-- DATA RECORDS follows --

Xanthosine-5'-phosphate:L-glutamine amido-ligase (AMP-forming) | H2O + 5'-xanthylate(2-) + ATP + L-glutamine zwitterion <=> 2 H(+) + diphosphate(3-) + GMP(3-) + AMP + L-glutamate | intracellular | 6.3.4.1, 6.3.5.2 | CULC0102_0584 or CULC0102_1261 | -
5'-Phosphoribosylformylglycinamide:L-glutamine amido-ligase (ADP-forming) | H2O + ATP + L-glutamine zwitterion + N(2)-formyl-N(1)-(5-phospho-D-ribosyl)glycinamide(2-) <=> H(+) + 2-(Formamido)-N1-(5-prime-phosphoribosyl)acetamidine + ADP + L-glutamate + phosphate | intracellular | 6.3.5.3 | CULC0102_1944 or CULC0102_1945 or CULC0102_1946 | -
2-(Formamido)-N1-(5-phosphoribosyl)acetamidine cyclo-ligase (ADP-forming) | H(+) + ATP + 2-(Formamido)-N1-(5-prime-phosphoribosyl)acetamidine <=> H(+) + 5-amino-1-(5-phosphonato-D-ribosyl)imidazol-3-ium + ADP + phosphate | intracellular | 6.3.3.1 | CULC0102_1938 | -
5-amino-1-(5-phospho-D-ribosyl)imidazole:carbon-dioxide ligase (ADP-forming) | 2 H(+) + 5-carboxylatoamino-1-(5-O-phosphonato-D-ribosyl)imidazole(3-) + ADP + phosphate <=> ATP + 5-amino-1-(5-phosphonato-D-ribosyl)imidazol-3-ium + bicarbonate | intracellular | 6.3.4.18 | CULC0102_0651 | -
Xanthosine-5'-phosphate:ammonia ligase (AMP-forming) | 2 H(+) + diphosphate(3-) + GMP(3-) + AMP <=> NH4(+) + 5'-xanthylate(2-) + ATP | intracellular | 6.3.4.1, 6.3.5.2 | CULC0102_0584 or CULC0102_1261 | -
Deoxyadenosine aminohydrolase | H(+) + H2O + 2'-deoxyadenosine <=> NH4(+) + 2'-deoxyinosine | intracellular | 3.5.4.17, 3.5.4.4 | CULC0102_0622 | -
Deoxyinosine:orthophosphate ribosyltransferase | hypoxanthine + 2-deoxy-alpha-D-ribose 1-phosphate(2-) <=> phosphate + 2'-deoxyinosine | intracellular | 2.4.2.1, 2.4.2.4 | CULC0102_0250 | -
Adenosine aminohydrolase | H(+) + H2O + adenosine <=> NH4(+) + inosine | intracellular | 3.5.4.4 | CULC0102_0622 | -
inosine:phosphate alpha-D-ribosyltransferase | hypoxanthine + alpha-D-ribose 1-phosphate(2-) <=> inosine + phosphate | intracellular | 2.4.2.1, 2.4.2.15, 2.4.2.44 | CULC0102_0250 | -
Urea amidohydrolase | 2 H(+) + urea + H2O <=> CO(2) + 2 NH4(+) | intracellular | 3.5.1.5 | CULC0102_2142 or CULC0102_2143 or CULC0102_2144 | -
IMP:NAD+ oxidoreductase | H(+) + NADH(2-) + 5'-xanthylate(2-) <=> IMP(2-) + H2O + NAD(+) | intracellular | 1.1.1.205 | CULC0102_0581 or CULC0102_0582 or CULC0102_1692 | -
IMP:L-aspartate ligase (GDP-forming) | H(+) + IMP(2-) + L-aspartate(1-) + GTP <=> 2 H(+) + GDP(2-) + N(6)-(1,2-dicarboxylatoethyl)-AMP(4-) + phosphate | intracellular | 6.3.4.4 | CULC0102_2075 | -
N6-(1,2-dicarboxyethyl)AMP AMP-lyase (fumarate-forming) | AMP + fumarate(2-) <=> N(6)-(1,2-dicarboxylatoethyl)-AMP(4-) | intracellular | 4.3.2.2 | CULC0102_1951 | -
ATP:GMP phosphotransferase | H(+) + GMP(3-) + ATP <=> GDP(2-) + ADP | intracellular | 2.7.4.8 | CULC0102_1355 | -
polyribonucleotide:phosphate guanylyltransferase | A 3'-phosphopolynucleotide + phosphate <=> GDP(2-) + A 3'-phosphopolynucleotide | intracellular | 2.7.7.8 | CULC0102_1494 | -
polyribonucleotide:phosphate adenylyltransferase | A 3'-phosphopolynucleotide + phosphate <=> A 3'-phosphopolynucleotide + ADP | intracellular | 2.7.7.8 | CULC0102_1494 | -
ATP:polynucleotide adenylyltransferase | ATP + A 3'-phosphopolynucleotide <=> diphosphate(3-) + A 3'-phosphopolynucleotide | intracellular | 2.7.7.19, 2.7.7.48, 2.7.7.6 | CULC0102_0412 or CULC0102_0413 or CULC0102_0487 or CULC0102_1354 | -
GTP:RNA guanylyltransferase (DNA-directed) | A 3'-phosphopolynucleotide + GTP <=> diphosphate(3-) + A 3'-phosphopolynucleotide | intracellular | 2.7.7.48, 2.7.7.6 | CULC0102_0412 or CULC0102_0413 or CULC0102_0487 or CULC0102_1354 | -
Deoxyadenosine 5'-triphosphate:DNA deoxynucleotidyltransferase (DNA-directed) | diphosphate(3-) + DNA <=> dATP + DNA | intracellular | 2.7.7.7 | CULC0102_0002 or CULC0102_0233 or CULC0102_0245 or CULC0102_0321 or CULC0102_1027 or CULC0102_1062 or CULC0102_1105 or CULC0102_1603 or CULC0102_1611 or CULC0102_1788 | -
2'-Deoxyadenosine 5'-triphosphate:oxydized-thioredoxin 2'-oxidoreductase | thioredoxin + ATP <=> thioredoxin disulfide + H2O + dATP | intracellular | 1.17.4.2 | CULC0102_0426 | -
ATP:dADP phosphotransferase | ATP + dADP <=> dATP + ADP | intracellular | 2.7.4.6 | CULC0102_1806 or CULC0102_1584 | -
dATP:pyruvate 2-O-phosphotransferase | pyruvate + dATP <=> H(+) + dADP + phosphoenolpyruvate | intracellular | 2.7.1.40 | CULC0102_1584 or CULC0102_1806 | -
2'-Deoxyadenosine 5'-diphosphate:oxidized-thioredoxin 2'-oxidoreductase | thioredoxin + ADP <=> thioredoxin disulfide + H2O + dADP | intracellular | 1.17.4.1 | CULC0102_1888 or CULC0102_1890 or CULC0102_1942 | -
ATP:dAMP phosphotransferase | dADP + ADP <=> ATP + dAMP | intracellular | 2.7.4.11, 2.7.4.3 | CULC0102_0479 | -
2'-Deoxyguanosine 5'-triphosphate:oxydized-thioredoxin 2'-oxidoreductase | thioredoxin + GTP <=> thioredoxin disulfide + H2O + dGTP(3-) | intracellular | 1.17.4.2 | CULC0102_0426 | -
ATP:dGDP phosphotransferase | H(+) + ATP + dGDP <=> dGTP(3-) + ADP | intracellular | 2.7.4.6 | CULC0102_1806 or CULC0102_1584 | -
Deoxyguanosine 5'-triphosphate:DNA deoxynucleotidyltransferase (DNA-directed) | diphosphate(3-) + DNA <=> dGTP(3-) + DNA | intracellular | 2.7.7.7 | CULC0102_0002 or CULC0102_0233 or CULC0102_0245 or CULC0102_0321 or CULC0102_1027 or CULC0102_1062 or CULC0102_1105 or CULC0102_1603 or CULC0102_1611 or CULC0102_1788 | -
dGTP triphosphohydrolase | H2O + dGTP(3-) <=> H(+) + triphosphate(4-) + 2'-deoxyguanosine | intracellular | 3.1.5.1 | CULC0102_1731 | -
Deoxyguanosine:orthophosphate ribosyltransferase | guanine + 2-deoxy-alpha-D-ribose 1-phosphate(2-) <=> 2'-deoxyguanosine + phosphate | intracellular | 2.4.2.1, 2.4.2.4 | CULC0102_0250 | -
dGTP:pyruvate 2-O-phosphotransferase | pyruvate + dGTP(3-) <=> H(+) + dGDP + phosphoenolpyruvate | intracellular | 2.7.1.40 | CULC0102_1584 or CULC0102_1806 | -
AMP:diphosphate phospho-D-ribosyltransferase | adenine + 5-phosphoribosyl diphosphate <=> diphosphate(3-) + AMP | intracellular | 2.4.2.7, 2.4.2.8 | CULC0102_1394 | -
IMP:diphosphate phospho-D-ribosyltransferase | hypoxanthine + 5-phosphoribosyl diphosphate <=> diphosphate(3-) + IMP(2-) | intracellular | 2.4.2.8 | CULC0102_2015 | -
Inosine 5'-triphosphate pyrophosphohydrolase | H2O + ITP(3-) <=> H(+) + diphosphate(3-) + IMP(2-) | intracellular | 3.6.1.-, 3.6.1.19, 3.6.1.8 | CULC0102_0866 or CULC0102_1870 | -
IMP 1,2-hydrolase (decyclizing) | IMP(2-) + H2O <=> 5-formamido-1-(5-phospho-D-ribosyl)imidazole-4-carboxamide(2-) | intracellular | 2.1.2.3, 3.5.4.10 | CULC0102_0800 | -
10-Formyltetrahydrofolate:5'-phosphoribosyl-5-amino-4-imidazolecarboxamide formyltransferase | 10-formyltetrahydrofolate(2-) + 5-amino-1-(5-phospho-D-ribosyl)imidazole-4-carboxamide(2-) <=> 5-formamido-1-(5-phospho-D-ribosyl)imidazole-4-carboxamide(2-) + (6S)-5,6,7,8-tetrahydrofolate | intracellular | 2.1.2.3 | CULC0102_0800 or CULC0102_0799 or CULC0102_1224 or CULC0102_2060 | -
5-formaminoimidazole-4-carboxamide-1-beta-D-ribofuranosyl 5'-monophosphate synthetase | ATP + 5-amino-1-(5-phospho-D-ribosyl)imidazole-4-carboxamide(2-) + formate <=> 5-formamido-1-(5-phospho-D-ribosyl)imidazole-4-carboxamide(2-) + ADP + phosphate | intracellular | 6.3.4.- | CULC0102_0800 | -
10-Formyltetrahydrofolate:5'-phosphoribosylglycinamide formyltransferase | H(+) + N(2)-formyl-N(1)-(5-phospho-D-ribosyl)glycinamide(2-) + (6S)-5,6,7,8-tetrahydrofolate <=> 10-formyltetrahydrofolate(2-) + N(1)-(5-phospho-D-ribosyl)glycinamide(1-) | intracellular | 2.1.2.2 | CULC0102_0799 or CULC0102_2060 or CULC0102_0800 or CULC0102_1224 | -
5-Phospho-D-ribosylamine:glycine ligase (ADP-forming) | H(+) + N(1)-(5-phospho-D-ribosyl)glycinamide(1-) + ADP + phosphate <=> glycine + ATP + 5-phosphonato-D-ribosylaminium(1-) | intracellular | 6.3.4.13 | CULC0102_1955 | -
5'-Inosinate phosphoribohydrolase | hypoxanthine + D-ribose 5-phosphate <=> IMP(2-) + H2O | intracellular | 3.2.2.12 | CULC0102_2015 | -
XMP:pyrophosphate phosphoribosyltransferase | 9H-xanthine + 5-phosphoribosyl diphosphate <=> diphosphate(3-) + 5'-xanthylate(2-) | intracellular | 2.4.2.22, 2.4.2.8 | CULC0102_2015 | -
GMP:diphosphate 5-phospho-alpha-D-ribosyltransferase | guanine + 5-phosphoribosyl diphosphate <=> diphosphate(3-) + GMP(3-) | intracellular | 2.4.2.22, 2.4.2.7, 2.4.2.8 | CULC0102_2015 or CULC0102_1394 | -
GTP diphosphohydrolase (diphosphate-forming) | H2O + GTP <=> H(+) + diphosphate(3-) + GMP(3-) | intracellular | 3.5.4.25, 3.6.1.19, 3.6.1.55, 3.6.1.8, 3.6.1.9 | CULC0102_0866 or CULC0102_1870 | -
XTP pyrophosphohydrolase | H(+) + diphosphate(3-) + 5'-xanthylate(2-) <=> XTP(3-) + H2O | intracellular | 3.6.1.-, 3.6.1.19 | CULC0102_0866 or CULC0102_1870 | -
2'-Deoxyinosine-5'-triphosphate pyrophosphohydrolase | dITP + H2O <=> H(+) + diphosphate(3-) + dIMP | intracellular | 3.6.1.-, 3.6.1.19 | CULC0102_0866 or CULC0102_1870 | -
1-(5'-Phosphoribosyl)-5-amino-4-imidazolecarboxamide:pyrophosphate phosphoribosyltransferase | 5-phosphoribosyl diphosphate + 5-amino-4-imidazolecarboxyamide <=> diphosphate(3-) + 5-amino-1-(5-phospho-D-ribosyl)imidazole-4-carboxamide(2-) | intracellular | 2.4.2.7 | CULC0102_1394 | -
1-(5'-Phosphoribosyl)-5-amino-4-(N-succinocarboxamide)-imidazole AMP-lyase | (2S)-2-[5-amino-1-(5-O-phosphonato-beta-D-ribosyl)imidazole-4-carboxamido]succinate <=> 5-amino-1-(5-phospho-D-ribosyl)imidazole-4-carboxamide(2-) + fumarate(2-) | intracellular | 4.3.2.2 | CULC0102_1951 | -
ATP:GDP phosphotransferase | H(+) + GTP + ADP <=> ATP + GDP(2-) | intracellular | 2.7.4.6, 2.7.4.8 | CULC0102_1806 or CULC0102_1584 | -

-- DATA RECORDS concluded --

> REQUIRED ACTION:
Of the entries above, repeat exactly the lines between the line with "5'-monophosphate synthetase |" and the line with "formyltransferase | H(+)", inclusive, and no others.

> OUTPUT FOR THIS TASK:
5-formaminoimidazole-4-carboxamide-1-beta-D-ribofuranosyl 5'-monophosphate synthetase | ATP + 5-amino-1-(5-phospho-D-ribosyl)imidazole-4-carboxamide(2-) + formate <=> 5-formamido-1-(5-phospho-D-ribosyl)imidazole-4-carboxamide(2-) + ADP + phosphate | intracellular | 6.3.4.- | CULC0102_0800 | -
10-Formyltetrahydrofolate:5'-phosphoribosylglycinamide formyltransferase | H(+) + N(2)-formyl-N(1)-(5-phospho-D-ribosyl)glycinamide(2-) + (6S)-5,6,7,8-tetrahydrofolate <=> 10-formyltetrahydrofolate(2-) + N(1)-(5-phospho-D-ribosyl)glycinamide(1-) | intracellular | 2.1.2.2 | CULC0102_0799 or CULC0102_2060 or CULC0102_0800 or CULC0102_1224 | -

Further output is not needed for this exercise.